But then, I reasoned, so too could most of the events I had just attended in Berlin.
There were already some substantial incentives to be there. They included the chance to mingle with Circa’s fetish photo-book authors Ifa Brand and Vestholm, fetish scenesters Psycatt, Anna Kii and Max Deviant, and my old pal Kate London who would be MC-ing (among other things).
But two new factors helped nudge me towards a firm commitment to attend.
First, some of God’s representatives on earth decided they should stage a demo against the Circa party on the steps of the church under which Vout-O-Renee’s is situated.
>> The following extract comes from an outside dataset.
Column: media-2.xlsx-Table_S10-Table_S10_Genes_significantly_differentially_expressed_in_response_to_each_treatment
Genes (972): DNAJB1 SLC39A14 CDK5RAP1 COA4 TSR1 PIK3CG SLC25A22 PLAA PFAS URB1 TMX4 LDLR NOC4L MSMO1 TGIF1 ZCCHC8 WDR77 MTHFD2 RSRP1 HIVEP1 FHOD1 HJURP FEN1 FSTL3 NOL8 NAP1L5 NIP7 SEC23IP SLC31A1 KLF16 ATP2A2 TMEM42 CYB5B CUL1 SLC1A5 FKBP5 HSPH1 TMCC2 U2AF1L4 GNL2 FUBP3 EIF1AD CRBN HERPUD2 FBXO32 JUN ZC3H6 DNTTIP2 PSMD12 BRAP SOCS1 BICRA CORO1C PNP AHCYL2 SLC41A2 TCP1 DNAJA3 GKAP1 ADM2 MANF FBLN5 POC1B TFDP2 TRPM7 ZFAND3 E2F1 CDKN2AIP ZNF688 ZNF33A HYAL2 OGFR SURF6 RAP2A TOP1 SC5D HMGCR WDR43 CHAC1 POLR3H GATAD2A ATXN3 TTBK2 GPR155 EMG1 NARS2 CCNF PIF1 DNAJC18 FRAT2 HPDL LARP4 APH1B CYP1A1 NLK SDF2L1 CYTH2 STK16 GGPS1 RNF26 ILRUN CHRNB1 RRP15 MEX3C ELK3 MAK16 UMPS DNAJB11 RCBTB2 CBR1 SLC9A9 PNN ELP1 TRIB3 TGS1 DDX18 LSM6 AMFR EXOSC2 TMEM177 AURKA OSBPL2 FTSJ3 RNF122 SKP2 GSPT1 TTC9C TP53INP1 PCYT2 ATP6V0A2 NOL10 BUD13 HNRNPU IFNAR1 BBS12 PPP1R8 MACO1 PSAT1 DDX10 LNP1 MOB2 TRANK1 GDF11 PPP1R15A SPCS2 JOSD2 DYNLL1 LARP1 WDR74 DELE1 PDCD2L FBXO8 UBE2S CSK H2AC6 TBC1D15 POTEH POFUT2 INCENP UBXN6 ACSL3 KLHL24 TASOR2 PSMD11 ELMOD3 RGS14 SLC25A17 PRG2 UBIAD1 ZNF143 DHX29 DEDD2 PFKM FLI1 SUN2 PCMTD2 SPECC1L E2F4 ZNRD2 CENPA USP21 TIFA SCFD2 MAGOH HSD17B11 MTPAP TESK2 NCDN EIF2B1 COLGALT1 PYCR3 TRA2B NOLC1 MAU2 SLC26A6 UBE2C EPC1 CAPS BOP1 CLK4 SH3BP5L GOLGA4 HNRNPF SOS2 AMPD2 PPP1R14B SPOUT1 RAD54L DTL RCL1 MARCHF8 GMPPB XRN1 RASSF1 SACK1D UBE2M ZNF862 ANKS3 PDXP TROAP GPR137 YTHDF2 NAIF1 SLC7A1 PNRC2 PER2 XPOT DDX46 BTN3A1 NIPAL3 PHF1 STARD4 THAP3 ATG9A GPR19 RCC1 DHCR7 SLC25A33 CARD8 CDC25A DNAL4 USP10 ZFP14 MSH6 ATF4 TCERG1 NUP93 RNF19B ATAD3A AKAP8 SLC20A1 DAPP1 CBLN3 HMGXB3 IFRD1 CTDSP1 KIF14 ZNF689 METTL25B AUH CCNDBP1 VAMP4 CCDC51 POLR1F CD38 ITPKC PRX RBM4B TMEM156 PCYOX1L GEMIN4 MXD4 CPSF6 TP63 UTP25 NOPCHAP1 GTPBP2 ATG14 BMF METTL13 RPIA ZNF621 SET MCM10 LEMD2 PUM3 DHX33 RETREG2 ZNF584 ABHD4 OGA UHRF1 PMPCA PDE12 CNNM3 TMEM79 URB2 UNC119B MRPL18 RUVBL1 NCLN ADTRP DIMT1 UBXN2B CCDC47 CARS1 ABCD4 YPEL1 GAB1 EIF2S1 CDCA8 PPAN KCTD21 STIP1 MCM4 GEMIN5 NR1H2 OSBPL9 MVK STC2 BRD9 RIOK1 RBM25 SLC39A13 STX5 HOMER1 NOP16 DDX56 ZER1 LYAR CBLB ZBTB22 HEATR1 C11orf68 BROX RARS1 SEC23B ABTB1 SECISBP2L WDR46 SWT1 ADNP2 NOP58 DNAJC5 TRMT6 PNISR CTU2 ETF1 PLEKHM3 FKBP4 RRP1 ODC1 RIPOR2 NAA15 CDC25C ACVR2B PAN2 POLR3G TMED1 EXOSC7 TRMT2A PCNX4 MPHOSPH10 ALPK1 SRF SF3A3 FAM86B1 VEGFA DHX36 EIF3J PDP2 KCTD2 KARS1 CARF WIPI2 FUS KPNA3 SLC38A9 DNAJC11 NOC2L BACH2 POLR1C SIRT3 SEH1L DDX28 TLR9 INHBE LETM1 G3BP1 SYF2 GTPBP4 KAT14 RPP25 ZNF202 DDX42 TMEM201 EIF3D ZMYND19 METTL1 DCAF8 ZNF524 KNOP1 MLF2 CCNG2 ABT1 TAF8 CARNMT1 CHIC2 ABCE1 PMM2 USP14 AP5Z1 TES NTMT1 ZNF740 TANK TWNK NOP56 THUMPD3 EIF2D DDIT3 TOMM22 FBXO9 TTC22 PINX1 ING4 UBE2G2 WDTC1 TMEM267 PDSS1 HSD17B12 RBFA FDPS DCLRE1C UCK2 NOM1 TM7SF2 C11orf24 BORCS7 PCIF1 TCAIM TOM1L2 SLC9B2 EIF5B GRWD1 SLC44A1 BTN2A2 SLX9 ATG2A CCNB1 PA2G4 PRMT6 TCEANC2 HERPUD1 CDK17 GPATCH4 TEX10 RRS1 SLC6A9 ACAT2 CHD2 NSUN2 PANK3 EI24 VIPAS39 TDG HDAC1 PRMT2 HMGCL IKZF5 CLK1 ADPRM CYB5D2 MFAP1 ZSWIM4 FBXL3 CCNE2 NUSAP1 MAF1 MC1R SMIM3 PDF HYOU1 RNF44 PIK3IP1 FGD3 TMEM120B DCAF11 CCDC71 SLBP EIF4A3 ELF2 AIDA IBA57 DNAJB2 TBCEL NVL PRMT5 BBS4 YIPF1 CCDC32 PCK2 MPI DHX30 CFLAR UBE2H NAXD APLF HMGCS1 TCTA FAM13B DDN PUS7 ZNF707 ZFP36L2 USP36 TSSK6 SESN2 NAA25 CDCA3 SRSF2 YPEL5 BTN3A3 EIF5 CDKN1B MTHFD1 SRSF3 PPRC1 ZNRF2 CENPE SCYL2 KDM8 RFX1 TUBB4B ANKLE1 BRI3BP ASB7 DHX37 RNF13 PBXIP1 MTMR3 MRPS34 HSPA4 EWSR1 RAB1A SLC38A2 PLEKHA3 MOB3C SQLE KLC4 MBNL2 PNPLA8 COQ8A UBR2 WDR19 TTC32 FRAT1 XRCC5 SPAG5 N4BP2L1 CSNK1G3 MIA2 OGDH NPC1L1 AK3 KIF23 SYNCRIP PIK3R5 C2orf68 BAG2 ATG13 NAA60 NANP NCBP1 MYBBP1A PIK3CA TRIOBP GSR HSPA5 FDXACB1 MECR DNASE1 RABIF PDRG1 KIF2C FAM8A1 PES1 VAV1 PINK1 PPAT DHX57 MAT2A UTP4 ZNF622 DNAJA2 PDCD11 BTN3A2 SERINC3 MRTO4 CLCN6 POP1 PTPN6 FZR1 LRRC37A2 KIF20A TFB2M RABEPK TIGAR SAP30L NR1D2 SHQ1 CDC20 MTCH2 GORASP1 CAB39L NATD1 DDX27 API5 PCMTD1 CD55 ZBTB10 EXO1 PDIA4 SLC25A11 TSLIG3A LRRC2 RASGEF1B NUFIP1 MTDH OSER1 WDR36 YIPF4 KIAA1191 SEPSECS PNRC1 POLR1A UTP20 INPP5K CEBPB SLC25A32 KIAA0586 CLBA1 PAN3 IMP3 ZFAND2A POLR1G ZNF277 IL17D EVI2B IP6K1 MIS18BP1 SPPL2A TOE1 RB1CC1 SLC7A11 PSRC1 MBNL1 JMY KLHL8 CCNE1 CALCOCO1 ZNF671 TCP11L2 LETMD1 FDFT1 TCOF1 SLC29A1 ZSCAN26 NUDC ACAD9 ADIPOR2 PELP1 NOP2 NAT10 CCDC121 BMS1 RFX3 HNRNPD MRPL17 DUSP19 CCDC86 ZNF593 NUP153 HSP90AB1 DCTPP1 CYREN POLR3K RDH13 CTDSP2 RNF41 TTC31 ABCF1 PHF21A CDV3 SMG5 FBXO7 RRP8 HNRNPAB ICMT BAZ1A CGGBP1 TOMM40 LRP8 NUP160 SLC3A2 PDIA6 RNF138 THADA ARSK TMEM80 SERBP1 JMJD6 JPT2 FARSA H2AX ARHGAP19 ST8SIA4 RRP1B SRRM1 AZI2 ALDH1B1 TMEM97 SEMA4B CEP135 NAF1 ZNF33B PIERCE2 PPCDC SMG9 RGS1 SLC5A6 NXT1 IRAK2 TPX2 CSRNP2 MRM3 CIAO1 U2SURP RAB3A HELQ PARP11 BORA SOAT1 ITPRIPL1 GTF2H3 SH2D5 SLC7A5 TTC21A MFSD11 NR4A2 VLDLR TRMT1 C6orf62 AIM2 UBALD2 RRP9 GNB1L MVD ZFYVE1 PALB2 RNF10 UBP1 NOP9 SLC25A26 SLCO4A1 KIFC1 ARHGAP11A ISG20L2 B3GALT4 LRRC41 PPARGC1B DNAJC17 ARPC5L BTD PUS1 FOXRED2 SMIM7 LMBR1L TMEM140 PLA2G6 ULK1 MPV17L2 GRPEL1 STRAP MXD3 CAMKK2 MLEC IP6K2 CCNB2 MAFK PIGV POLR3B MAPK7 PRPF19 CALR TRIP13 RAD21 IFT20 UHRF2 BKGD NUCLEOLIN SNRNP40 CDKN2D STK38 PDE4B HSPA8 ATF7 CCDC85B SLC35A5 C22orf39 SLC29A2 PTGES3 BYSL CDK4 TNF DDX55 TEX261 BBC3 NEK2 DHX9 KANSL3 RFFL TXNRD1 CLUH BEND3 ALYREF PNO1 CCPG1 TOMM70 CREBRF GPT2 TRMT1L FARSB KIZ SLC43A3 RICTOR ZBTB44 INSIG1 GMPS KLHL2 APPL2 MAT2B BSDC1 ATF3 C14orf93 RASGRP3 SLC44A2 ABCG1 DNAJB9 ARHGEF39 ZNF775 ANKRA2 ZNF490 KIFAP3 DHCR24 USP3 EAPP ETV6 PIM1 FUZ L3MBTL2 COX19 FASN QTRT2 OARD1 PPIG ZPR1 ZNF211 HSD17B7 PRPF4 SLC19A1 EBNA1BP2 PPP2R5C NAA50 ZNF195 IL10RA DEPDC1 CREBL2 ZNF322 HMOX2 SMAP2 PNPLA2 KLHL18 HBP1 SCD PSEN1 TTLL12 SMAD4 LEPROT RNF170 ZNF76 PPOX CEBPG FADS1 PLK3 IDI1 LCMT2 PAIP2 CEP120 TDP1 ABCF2 ACAD8 KDM4A DYRK1B KPNA2 WDR12 NUAK2 DDX31 PSMD1 DNAJC2 RUMY1 RBM12 ANKRD13A C8G MYH6 TRPC4AP RRP12 PRMT7 WDR48 CCDC7 CRELD2 CTPS1 DLGAP5 YIPF3 RGS2 CILK1 EIF4G1 FLVCR1 CCT5 CENPF INTS5 MRPS26 UTP15 POLR1B TMEM167B ZC3H10 PTBP2 SLC20A2 GAR1 MARS2 MTAP PRC1 BRD8 BRIX1 CTNNBL1 RXRB XPO5 PLK1 TAPT1 ERG28 AGO4 IPO7 CEP128 SRSF7 TUBA1B CAPRIN1 KLHDC2 TFAP4 NOL6 RRP36 GARS1 ZBED5 PIK3C3 IPO4 TRAF5 CDCA2 UTP11 SURF2 AHSA1 UTP3 FERMT3 EIF3B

Wouldn’t have wanted to miss that!
And second, the Circa event received an unexpected promotion to the status of ‘first public event of London Fashion Week’, as a result of Circa boss David Jenkins sponsoring latex designer Nina Doroushi, who was due to provide the party’s fashion show for her Velvet and Steel collection.
Roman Catholic prayer group Flame of Love had already tried (unsuccessfully) to sabotage a goth event at Vout-O-Reenee’s the weekend previously.
Now they were determined to be offended anew by what they inaccurately characterised as a “fetish event” taking place beneath one of their holy shrines, the Church of the English Martyrs.
On the sound principle that trying to ban an event is the best possible way to ensure overflowing attendance, this would have been literally a Godsend, were Circa having difficulty filling the venue.
But it was already oversubscribed ten days beforehand, so this time the prayer group succeeded neither in preventing anyone attending nor in guaranteeing an even bigger crowd.
I had hoped on arrival to at least be forced to run the gauntlet of an angry mob of protesters channelling the wrath of God in my general direction.
But disappointingly, I just walked straight past the little group praying on the church steps, descended the stairs to the club’s front door, presented myself to the aforementioned Kate, and entered the premises.
Vout-O-Reenee’s is a cosy place with an entrance lobby, a central bar/lounge area with a couple of nooks off to the sides, and a long brightly lit hall — the club’s Stash Gallery — where work by Ifa Brand and Vestholm is on exhibition until June 15.
When I arrived, the dark ‘clubby’ areas of the venue were already well occupied, but the gallery space was more or less empty.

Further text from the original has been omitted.